I feel dirty. I am so embarrassed. To think that I said before that this one manages to be good out of Naughty Dog's newer games. It's all so god damn cringey, and about that train sequence that I once found exciting -- My god, how could have said that? But what's the point of a cinematic setpiece like that if all the animations, how the characters connect between the pieces of the setpiece, look terrible. Like, Chloe Frasier swings with her rope for me but then the arc of her jump is completely redirected. She jumps onto a moving truck from the train and again her arc is redirected in a way that looks so strange. Dozens of trucks and motorcycles follow you as you chase the train and they all topple or explode at the slightest tap from your truck.
It's all feels so fake/staged.
That I couldn't crouch for cover, that the camera was so cramped while aiming the gun and that the sneaking is so brainless really bothered me too, but that always bothered me about Uncharted. Just a mediocre combat system with annoying pauses as you wait for the screen to stop being drained of color and red at the corners. Also, Nadine was in my way a few times, because we gotta have the frequent walking and talking in all these kinds of games now.
Still want footage of Nate climbing around, but I didn't even start Uncharted 4. I didn't want to before and now I really don't want to play it again. Whatever.

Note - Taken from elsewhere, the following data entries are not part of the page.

Reactions with no subsystem in Escherichia coli DEC1C
Subsystem of AGORA2 Escherichia coli DEC1C, a genome-scale metabolic model of Escherichia coli DEC1C, version 2.01. It holds 39 reactions and 18 genes.

1. ATP synthase (four protons for one ATP), periplasmatic
   ADP [cytosol] + 4 H+ [periplasm] + phosphate [cytosol] => ATP [cytosol] + H2O [cytosol] + 3 H+ [cytosol]

2. cytochrome oxidase bd (ubiquinol-8: 2 protons), periplasmatic
   2 H+ [cytosol] + 0.5 O2 [cytosol] + Ubiquinol-8 [cytosol] => H2O [cytosol] + 2 H+ [periplasm] + Ubiquinone-8 [cytosol]

3. formate dehydrogenase (quinone-8: 2 protons), periplasmatic
   Formate [cytosol] + 3 H+ [cytosol] + Ubiquinone-8 [cytosol] => CO2 [cytosol] + 2 H+ [periplasm] + Ubiquinol-8 [cytosol]

4. FMNH2-dependent monooxygenase, EC 1.14.14.5
   Reduced FMN + Isethionic acid + O2 => FMN + glycolaldehyde + H2O + H+ + Sulfite  (cytosol)
   Genes: WP_000055990.1 or BC57_RS19000

5. FMNH2-dependent monooxygenase (methanesulfonate), EC 1.14.14.34, 1.14.14.5, 1.14.14.
   Reduced FMN + methanesulfonate + O2 => formaldehyde + FMN + H2O + H+ + Sulfite  (cytosol)
   Genes: WP_000055990.1 or BC57_RS19000

6. FMNH2-dependent monooxygenase (ethanesulfonate)
   ethanesulfonate + Reduced FMN + O2 => Acetaldehyde + FMN + H2O + H+ + Sulfite  (cytosol)
   Genes: BC57_RS19000 or WP_000055990.1

7. FMNH2-dependent monooxygenase (butanesulfonate), EC 1.14.14.5
   butanesulfonate + Reduced FMN + O2 => Butanal + FMN + H2O + H+ + Sulfite  (cytosol)
   Genes: BC57_RS19000 or WP_000055990.1

8. FMN-dependent monooxygenase (hexanesulfonate)
   Reduced FMN + hexanesulfonate + O2 => FMN + H2O + H+ + hexanal + Sulfite  (cytosol)
   Genes: BC57_RS19000 or WP_000055990.1

9. FMNH2-dependent monooxygenase (sulfoacetate)
   Reduced FMN + O2 + sulfoacetate => FMN + glyoxylate + H2O + H+ + Sulfite  (cytosol)
   Genes: WP_000055990.1 or BC57_RS19000

10. Fe2 NAD oxidoreductase
   2 Fe2+ + H+ + NAD+ <=> 2 Fe3+ + NADH  (cytosol)
   Genes: BC57_RS19760

11. bio1
   0.0030965 10-Formyltetrahydrofolate + 0.0030965 2-Demethylmenaquinone 8 + 0.0030965 5-Methyltetrahydrofolate + 0.0030965 acyl carrier protein + 0.025011 Peptidoglycan polymer (n subunits) + 0.0030965 Adenosylcobalamin + 0.42793 L-alanine + 0.0030965 S-Adenosyl-L-methionine + 0.2467 L-arginine + 0.20083 L-asparagine + 0.20083 L-aspartate + 40.1102 ATP + 0.0030965 calcium(2+) + 0.0030965 Chloride + 0.010648 cardiolipin (tetraoctadecanoyl, n-C18:0) + 0.010648 cardiolipin (14-methyl-hexadecanoyl, anteiso-C17) + 0.010648 cardiolipin (15-methyl-hexadecanoyl, iso-C17) + 0.0030965 CoA + 0.0030965 Co2+ + 0.025011 core oligosaccharide lipid A + 0.084104 CTP + 0.0030965 Cu2+ + 0.076147 L-cysteine + 0.015892 dATP + 0.016149 dCTP + 0.016149 dGTP + DNA replication + 0.02504 dTDP-L-rhamnose + 0.015892 dTTP + 0.0030965 FAD + 0.0030965 Fe2+ + 0.0030965 Fe3+ + 0.21909 L-glutamine + 0.21909 L-glutamate + 0.50987 Glycine + 0.0030965 Reduced glutathione + 0.13541 GTP + 35.5403 H2O + 0.079264 L-histidine + 0.2418 L-isoleucine + 0.0030965 potassium + 0.02504 KDO(2)-lipid IV(A) with laurate + 0.37539 L-leucine + 0.28544 L-lysine + 0.1278 L-methionine + 0.0030965 magnesium + 0.0030965 Mn2+ + 0.0030965 Menaquinone 8 + 0.0030965 NAD+ + 0.0030965 NADP+ + 0.010648 phosphatidylethanolamine (dioctadecanoyl, n-C18:0) + 0.010648 Phosphatidylethanolamine (14-methyl-hexadecanoyl, anteiso-C17) + 0.010648 Phosphatidylethanolamine (15-methyl-hexadecanoyl, iso-C17) + 0.010648 Phosphatidylglycerol (dioctadecanoyl, n-C18:0) + 0.010648 Phosphatidylglycerol (14-methyl-hexadecanoyl, anteiso-C17) + 0.010648 Phosphatidylglycerol (15-methyl-hexadecanoyl, iso-C17) + 0.15452 L-phenylalanine + 0.0030965 Protoheme + 0.18435 L-proline + Protein biosynthesis + 0.0030965 Putrescine + 0.0030965 Pyridoxal 5-phosphate + 0.0030965 Ubiquinone-8 + 0.0030965 Riboflavin + RNA transcription + 0.17946 L-serine + 0.0030965 Siroheme + 0.0030965 sulfate + 0.0030965 Spermidine + 0.0030965 5,6,7,8-Tetrahydrofolate + 0.0030965 Thiamine diphosphate + 0.21107 L-threonine + 0.047202 L-tryptophan + 0.12068 L-tyrosine + 0.025011 Undecaprenyl diphosphate + 0.090832 UTP + 0.35223 L-valine + 0.0030965 Zinc => 0.025011 Peptidoglycan polymer (n-1 subunits) + 40 ADP + 0.0030965 apoprotein + Produced biomass + 0.0030965 Cobinamide + 0.0030965 5,6-Dimethylbenzimidazole + 40 H+ + 39.9969 phosphate + 0.4846 Diphosphate  (cytosol)

12. flavin reductase (NAD), EC 1.5.1.36, 1.5.1.41
   H+ + NADH + Riboflavin => NAD+ + Reduced riboflavin  (cytosol)
   Genes: BC57_RS21110

13. frdo, EC 1.18.1.2
   Reduced ferredoxin + NADP+ => Oxidized ferredoxin + H+ + NADPH  (cytosol)
   Genes: BC57_RS02535 or WP_000796345.1

14. hydrogen:ferredoxin oxidoreductase, EC 1.12.7.2
   Reduced ferredoxin => Oxidized ferredoxin + Hydrogen  (cytosol)

15. hydrogenase (ubiquinone-8: 2 protons), periplasmatic
   Hydrogen [cytosol] + 2 H+ [cytosol] + Ubiquinone-8 [cytosol] => 2 H+ [periplasm] + Ubiquinol-8 [cytosol]

16. Hydrogenase (menaquinone8: 2 protons), periplasmatic
   Hydrogen [cytosol] + 2 H+ [cytosol] + Menaquinone 8 [cytosol] => 2 H+ [periplasm] + Menaquinol 8 [cytosol]

17. Cytochrome oxidase, proton pump (Menaquinol), periplasmatic
   4 H+ [cytosol] + Menaquinol 8 [cytosol] + 0.5 O2 [cytosol] => H2O [cytosol] + 4 H+ [periplasm] + Menaquinone 8 [cytosol]

18. NADH dehydrogenase (menaquinone-8 & 0 protons), EC 1.6.5.3
   H+ + Menaquinone 8 + NADH => Menaquinol 8 + NAD+  (cytosol)
   Genes: WP_001340043.1 or BC57_RS18085

19. cytochrome oxidase bd (menaquinol-8: 2 protons), periplasmatic
   2 H+ [cytosol] + Menaquinol 8 [cytosol] + 0.5 O2 [cytosol] => H2O [cytosol] + 2 H+ [periplasm] + Menaquinone 8 [cytosol]

20. Dimethyl sulfoxide reductase (Menaquinol 8), EC 1.8.5.3
   Dimethyl sulfoxide + Menaquinol 8 => Dimethyl sulfide + H2O + Menaquinone 8  (cytosol)
   Genes: BC57_RS19180 and BC57_RS19185 and BC57_RS19190

21. Dimethyl sulfoxide reductase (Menaquinol), periplasmatic
   Dimethyl sulfoxide [periplasm] + Menaquinol 8 [cytosol] => Dimethyl sulfide [periplasm] + H2O [periplasm] + Menaquinone 8 [cytosol]

22. Ammonia-forming cytochrome c nitrite reductase, periplasmic (Menaquinol), periplasmatic
   2 H+ [periplasm] + 3 Menaquinol 8 [cytosol] + Nitrite [periplasm] => 2 H2O [periplasm] + 3 Menaquinone 8 [cytosol] + Ammonium [periplasm]

23. Nitrate reductase (Menaquinol-8), periplasmatic
   2 H+ [cytosol] + Menaquinol 8 [cytosol] + Nitrate [cytosol] => H2O [cytosol] + 2 H+ [periplasm] + Menaquinone 8 [cytosol] + Nitrite [cytosol]

24. Cytochrome c nitrite reductase, EC 1.7.2.2
   6 Ferricytochrome c + 2 H2O + Ammonium <=> 6 Ferrocytochrome C + 8 H+ + Nitrite  (cytosol)
   Genes: BC57_RS30190 or BC57_RS01535

25. Respiratory nitrate reductase, periplasmic (Menaquinol), periplasmatic
   Menaquinol 8 [cytosol] + Nitrate [periplasm] => H2O [periplasm] + Menaquinone 8 [cytosol] + Nitrite [periplasm]

26. Ammonia-forming cytochrome c nitrite reductase, periplasmic (Ubiquinol), periplasmatic
   2 H+ [periplasm] + Nitrite [periplasm] + 3 Ubiquinol-8 [cytosol] => 2 H2O [periplasm] + Ammonium [periplasm] + 3 Ubiquinone-8 [cytosol]

27. Trimethylamine N-oxide reductase (menaquinol 8), EC 1.6.6.9
   H+ + Menaquinol 8 + Trimethylamine N-oxide => H2O + Menaquinone 8 + trimethylamine  (cytosol)
   Genes: BC57_RS19180 and BC57_RS19185 and BC57_RS19190

28. Trimethylamine N-oxide reductase menaquinol 8 (extracellular) irreversible, periplasmatic
   H+ [periplasm] + Menaquinol 8 [cytosol] + Trimethylamine N-oxide [periplasm] => H2O [periplasm] + Menaquinone 8 [cytosol] + trimethylamine [periplasm]

29. Trimethylamine N-oxide reductase demethylmenaquinol 8 (extracellular), periplasmatic
   2-Demethylmenaquinol 8 [cytosol] + H+ [periplasm] + Trimethylamine N-oxide [periplasm] <=> 2-Demethylmenaquinone 8 [cytosol] + H2O [periplasm] + trimethylamine [periplasm]

30. Hydrogenase (Demethylmenaquinone-8: 2 protons), EC 1.12.99.6
   2-Demethylmenaquinone 8 + Hydrogen => 2-Demethylmenaquinol 8  (cytosol)
   Genes: (BC57_RS18840 or BC57_RS07365) and (BC57_RS07380 or BC57_RS18835)

31. Dimethyl sulfoxide reductase (Demethylmenaquinol 8), EC 1.8.5.3
   2-Demethylmenaquinol 8 + Dimethyl sulfoxide => 2-Demethylmenaquinone 8 + Dimethyl sulfide + H2O  (cytosol)
   Genes: BC57_RS19190 and BC57_RS19185 and BC57_RS19180

32. NADH dehydrogenase (demethylmenaquinone-8 & 0 protons), EC 1.6.5.3
   2-Demethylmenaquinone 8 + H+ + NADH => 2-Demethylmenaquinol 8 + NAD+  (cytosol)
   Genes: WP_001340043.1 or BC57_RS18085

33. Dimethyl sulfoxide reductase (2-demethylmenaquinone), periplasmatic
   2-Demethylmenaquinol 8 [cytosol] + Dimethyl sulfoxide [periplasm] => 2-Demethylmenaquinone 8 [cytosol] + Dimethyl sulfide [periplasm] + H2O [periplasm]

34. Trimethylamine N-oxide reductase (demethylmenaquinol 8), EC 1.6.6.9
   2-Demethylmenaquinol 8 + H+ + Trimethylamine N-oxide => 2-Demethylmenaquinone 8 + H2O + trimethylamine  (cytosol)
   Genes: BC57_RS19185 and BC57_RS19190 and BC57_RS19180

35. NADH dehydrogenase (ubiquinone-8 ), EC 1.6.5.3
   H+ + NADH + Ubiquinone-8 => NAD+ + Ubiquinol-8  (cytosol)
   Genes: WP_001340043.1 or BC57_RS18085

36. NADH dehydrogenase (ubiquinone-8 & 3.5 protons), periplasmatic
   4.5 H+ [cytosol] + NADH [cytosol] + Ubiquinone-8 [cytosol] => 3.5 H+ [periplasm] + NAD+ [cytosol] + Ubiquinol-8 [cytosol]

37. Nitrate reductase (Ubiquinol-8), periplasmatic
   2 H+ [cytosol] + Nitrate [cytosol] + Ubiquinol-8 [cytosol] => H2O [cytosol] + 2 H+ [periplasm] + Nitrite [cytosol] + Ubiquinone-8 [cytosol]

38. Respiratory nitrate reductase, periplasmic (Ubiquinol), periplasmatic
   Nitrate [periplasm] + Ubiquinol-8 [cytosol] => H2O [periplasm] + Nitrite [periplasm] + Ubiquinone-8 [cytosol]

39. sn-glycerol 3-phosphate:quinone oxidoreductase
   Glycerol 3-phosphate + Chinone <=> Dihydroxyacetone phosphate + Hydroquinone  (cytosol)
   Genes: WP_000448158.1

Makes more sense to use Uncharted 1/2 footage, and the PS4 that's been in the storage unit for 14 months probably still works and I still have my finished save files.
I didn't mean the Disney version, I meant an original version that uses ideas from the fairy tale to go in its own direction. Still a love story and perhaps a tragedy about a red-haired Ariel who gives up her voice for a human. Nude like in the fairy tale, because the ability to turn human when going onto land and then mermaid again when in the water for a little while that I want in the game would not work that well with clothes. But clothes (and substitutes for clothes) would stay where you left them, at least for a while. Obviously can't have that with Disney's version. Would want a bunch of small islands, mostly desolate, and one mainland. Dangers would be the marine life, storms, fishermen and mythical monsters. Underwater levels as vast as Ecco's, or vaster. Maybe even "dungeons" of sorts. I'm most interested in discovering.